Task requirements >> Collect every line of the records below that contains the word "degradation".

Input for this task >>
Arnold2014_WT_cold_Loopless (HAHerrmann/FluxSamplingCol0Fum2), a genome-scale metabolic model of Arabidopsis thaliana: subsystems with one or two reactions

starch degradation, sucrose degradation
- ATP + Glucose => Glucose 6-phosphate + ADP + H+, proton in the cytosol. Hexokinase (EC 2.7.1.1), encoded by HXK2. Closed in the default model.

sucrose synthesis, sucrose degradation, gluconeogenesis
- Fructose 6-phosphate => Glucose 6-phosphate in the cytosol. G6P isomerase (EC 5.3.1.9), encoded by 2*(PGI1 or AT5G42740). Closed in the default model.

sucrose synthesis, sucrose degradation
- Glucose 6-phosphate => Glucose 1-phosphate in the cytosol. Phosphoglucomutase (EC 5.4.2.2), encoded by PGM3 or PGM2 or PGM. Closed in the default model.

sucrose synthesis, sucrose degradation, pyrophosphate recycling
- H+, proton + Glucose 1-phosphate + Uridine triphosphate => Diphosphate, Pyrophosphate + UDP-Glucose in the cytosol. UDPG pyrophosphorylase (EC 2.7.7.9), encoded by UGP2 or UGP1. Closed in the default model.

trehalose synthesis
- Glucose 6-phosphate + UDP-Glucose => Uridine diphosphate + Trehalose 6-phosphate in the cytosol. UDPG:G6P glucosyltransferase (EC 2.4.1.15), encoded by TPS10 or TPS11 or TPS1 or TPS2 or TPS3 or TPS7. Closed in the default model.
- H2O, water + Trehalose 6-phosphate => Trehalose + Orthophosphate in the cytosol. Tre phosphatase (EC 3.1.3.12), encoded by TPPC or TPPD or TPPE or TPPF or TPPG or TPPH or TPPJ. Closed in the default model.

pyruvate decarboxylation, tricarboxylic acid cycle
- NAD+ + Dihydrolipoamide => NADH + H+, proton + Lipoamide in the mitochondrion. DHL dehydrogenase (EC 1.8.1.4), encoded by 2*(mtLPD1 or mtLPD2). Closed in the default model.

tricarboxylic acid cycle, oxidative phosphorylation
- Ubiquinone + Succinate => Fumarate + Ubiquinol in the mitochondrion. SCA dehydrogenase (Q) (EC 1.3.5.1), encoded by (SDH1-1 or SDH1-2) and (SDH2-1 or SDH2-2 or SDH2-3) and (SDH3-1 or SDH3-2) and SDH4 and SDH5 and SDH6 and (SDH7 or SDH7) and SDH8.

photorespiration, glycine synthesis
- Glutamate + Glyoxylate => alpha-Ketoglutarate, 2-Oxoglutarate + Glycine in the peroxisome. Glu:GLX aminotransferase (EC 2.6.1.4), encoded by GGT1 or AOAT2. Closed in the default model.
- Serine + Glyoxylate => Hydroxypyruvate + Glycine in the peroxisome. Ser:GLX aminotransferase (EC 2.6.1.45), encoded by 2*(AGT). Closed in the default model.

PRPP synthesis
- ATP + Ribose 5-phosphate => H+, proton + Adenosine 5-phosphate + 5-Phosphoribosyl 1-pyrophosphate in the chloroplast. R5P diphosphokinase (EC 2.7.6.1), encoded by AT2G35390 or PRS2 or PRS3 or AT2G44530. Closed in the default model.

actyl-coenzyme A synthesis
- ATP + CoA + Citrate => ADP + Oxaloacetate + Orthophosphate + Acetyl-Coenzyme A in the cytosol. ATP-Cit lyase (EC 2.3.3.8), encoded by 4*(ACLA-1 or ACLA-2 or ACLA-3) and 4*(ACLB-1 orAT5G49460).
- Acetate + CoA + ATP => Diphosphate, Pyrophosphate + Adenosine 5-phosphate + Acetyl-Coenzyme A + H+, proton in the chloroplast. A-CoA synthetase (EC 6.2.1.1), encoded by ACS. Closed in the default model.

fatty acid synthesis
- Bicarbonate + Acetyl-Coenzyme A + ATP => Orthophosphate + Malonyl-Coenzyme A + H+, proton + ADP in the chloroplast. A-CoA carboxylase (EC 6.4.1.2), encoded by (CAC1 or BCCP2) and CAC2 and 2*(CAC3) and 2*(accD). Closed in the default model.
- Acyl-carrier protein + Malonyl-Coenzyme A => CoA + Malonyl-acyl-carrier-protein in the chloroplast. M-CoA:ACP malonyltransferase (EC 2.3.1.39), encoded by EMB3147. Closed in the default model.

TRX recycling
- Oxidized thioredoxin + NADPH => Reduced thioredoxin + NADP+ in the cytosol. Thioredoxin reductase (EC 1.8.1.9), encoded by 2*(NTRB or NTRA or NTRC).

carbon fixation
- CO2, carbon dioxide + H2O, water => H+, proton + Bicarbonate in the cytosol. HCO3 dehydratase (EC 4.2.1.1), encoded by (ACA5 or ACA3 or ACA4 or ACA6 or ACA2 or ACA1) or 8*(BCA3 or CA2).
- CO2, carbon dioxide + H2O, water => Bicarbonate + H+, proton in the chloroplast. HCO3 dehydratase (EC 4.2.1.1), encoded by (ACA4 or ACA7 or ACA1) or 8*(BCA3 or BCA4 or BCA6 or CA1 or CA2 or BCA5).

arginine synthesis, UMP synthesis
- Bicarbonate + Glutamine + 2 ATP + H2O, water => 3 H+, proton + Glutamate + 2 ADP + Carbamoyl phosphate + Orthophosphate in the chloroplast. CBP synthase (EC 6.3.5.5), encoded by CARA and CARB.

arginine synthesis, IMP synthesis, AMP synthesis
- Malate => H2O, water + Fumarate in the cytosol. Fum hydratase (EC 4.2.1.2), encoded by FUM2.

asparagine synthesis, lysine synthesis, methionine synthesis
- H2O, water + Aspartate + ATP + Glutamine => Diphosphate, Pyrophosphate + Asparagine + Adenosine 5-phosphate + H+, proton + Glutamate in the cytosol. Asn synthase (EC 6.3.5.4), encoded by ASN2 or ASN3 or ASN1. Closed in the default model.

isoleucine synthesis, leucine synthesis, valine synthesis
- Pyruvate + ThPP, Thiamine pyrophosphate + H+, proton => CO2, carbon dioxide + 2-(alpha-Hydroxyethyl)thiamine diphosphate in the chloroplast. AL synthase (EC 2.2.1.6, 1.2.4.1), encoded by 2*(CSR1). Closed in the default model.

lysine synthesis, methionine synthesis, threonine synthesis
- Aspartate + ATP => ADP + Aspartyl-4-phosphate in the chloroplast. Asp kinase (EC 2.7.2.4), encoded by 4*(AK-HSDH II or AK-HSDH I or AK-LYS1 or AK3 or CARAB-AK-LYS).

methionine synthesis, THF recycling
- NADH + 5,10-Methylenetetrahydrofolate => NAD+ + 5-Methyltetrahydrofolate in the cytosol. 5M-THF oxidoreductase (EC 1.5.1.20), encoded by 2*(MTHFR2 or MTHFR1). Closed in the default model.
- H2O, water + 5,10-Methylenetetrahydrofolate + Glycine => Serine + 5,6,7,8-Tetrahydrofolate in the cytosol. Gly hydroxymethyltransferase (EC 2.1.2.1), encoded by 4*(SHM4 or EDA36 or SHM6 or SHM7 or SHM1 or SHM2). Closed in the default model.

phenylalanine synthesis, tyrosine synthesis
- Chorismate => Prephenate in the chloroplast. CHR mutase (EC 5.4.99.5), encoded by CM1 or CM2 or CM3. Closed in the default model.
- Prephenate + Glutamate => alpha-Ketoglutarate, 2-Oxoglutarate + Arogenate in the chloroplast. Glu:PRE aminotransferase (EC 2.6.1.79), encoded by AAT. Closed in the default model.

phenylalanine synthesis
- Arogenate + H+, proton => CO2, carbon dioxide + H2O, water + Phenylalanine in the chloroplast. AGN dehydratase (EC 4.2.1.91), encoded by ADT6 or ADT2 or ADT1 or PD1 or ADT4 or ADT5. Closed in the default model.

serine racemization
- Serine => Pyruvate + Ammonia in the cytosol. Ser racemase (EC 4.3.1.18), encoded by SR. Closed in the default model.

threonine synthesis
- H2O, water + O-Phosphohomoserine => Orthophosphate + Threonine in the chloroplast. Threonine synthase (EC 4.2.3.1), encoded by 2*(MTO2 or AT1G72810). Closed in the default model.

tyrosine synthesis
- Arogenate + NADP+ => CO2, carbon dioxide + Tyrosine + NADPH in the chloroplast. AGN dehydrogenase (EC 1.3.1.78), encoded by AT1G15710. Closed in the default model.

valine synthesis
- 3-Methyl-2-oxobutanoate + Glutamate => alpha-Ketoglutarate, 2-Oxoglutarate + Valine in the chloroplast. B.-chain-aa transaminase (EC 2.6.1.42), encoded by BCAT3 or BCAT-2 or ATBCAT-5. Closed in the default model.

AMP synthesis
- Inosine 5-phosphate + Aspartate + Guanosine triphosphate => H+, proton + Guanosine diphosphate + N6-(1,2-Dicarboxyethyl)-AMP + Orthophosphate in the chloroplast. Adenylo-SCA synthase (EC 6.3.4.4), encoded by 2*(ADSS).
- N6-(1,2-Dicarboxyethyl)-AMP => Fumarate + Adenosine 5-phosphate in the chloroplast. Adenylo-SCA lyase (EC 4.3.2.2), encoded by AT4G18440 or AT1G36280.

CTP synthesis
- H2O, water + ATP + Glutamine + Uridine triphosphate => ADP + Cytidine triphosphate + Orthophosphate + 2 H+, proton + Glutamate in the cytosol. CTP synthase (EC 6.3.4.2), encoded by emb2742 or AT4G02120 or AT4G20320 or AT2G34890 or AT1G30820.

Result for this exercise >>
starch degradation, sucrose degradation
sucrose synthesis, sucrose degradation, gluconeogenesis
sucrose synthesis, sucrose degradation
sucrose synthesis, sucrose degradation, pyrophosphate recycling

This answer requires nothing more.